Assigned task: Starting at the line containing "Location: Cytoplasm" and ending at the line containing "Evidence for the pathway: by sequence model", print every line of the material below exactly, both ends included, and stop there.

BEGIN Information

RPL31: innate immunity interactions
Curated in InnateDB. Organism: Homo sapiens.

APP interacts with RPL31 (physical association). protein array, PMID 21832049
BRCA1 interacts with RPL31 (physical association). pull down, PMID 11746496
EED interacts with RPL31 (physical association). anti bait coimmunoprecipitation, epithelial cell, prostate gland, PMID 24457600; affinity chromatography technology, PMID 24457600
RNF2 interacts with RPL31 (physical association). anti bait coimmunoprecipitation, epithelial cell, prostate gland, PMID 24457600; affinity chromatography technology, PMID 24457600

END Information
BEGIN Information

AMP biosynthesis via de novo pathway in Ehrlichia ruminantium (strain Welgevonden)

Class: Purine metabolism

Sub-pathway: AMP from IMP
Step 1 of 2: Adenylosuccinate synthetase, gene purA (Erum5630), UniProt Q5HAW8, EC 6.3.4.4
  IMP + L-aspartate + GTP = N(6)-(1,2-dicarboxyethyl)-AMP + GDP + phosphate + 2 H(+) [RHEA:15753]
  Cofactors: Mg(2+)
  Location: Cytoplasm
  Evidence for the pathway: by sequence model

END Information

Written response:
  Location: Cytoplasm
  Evidence for the pathway: by sequence model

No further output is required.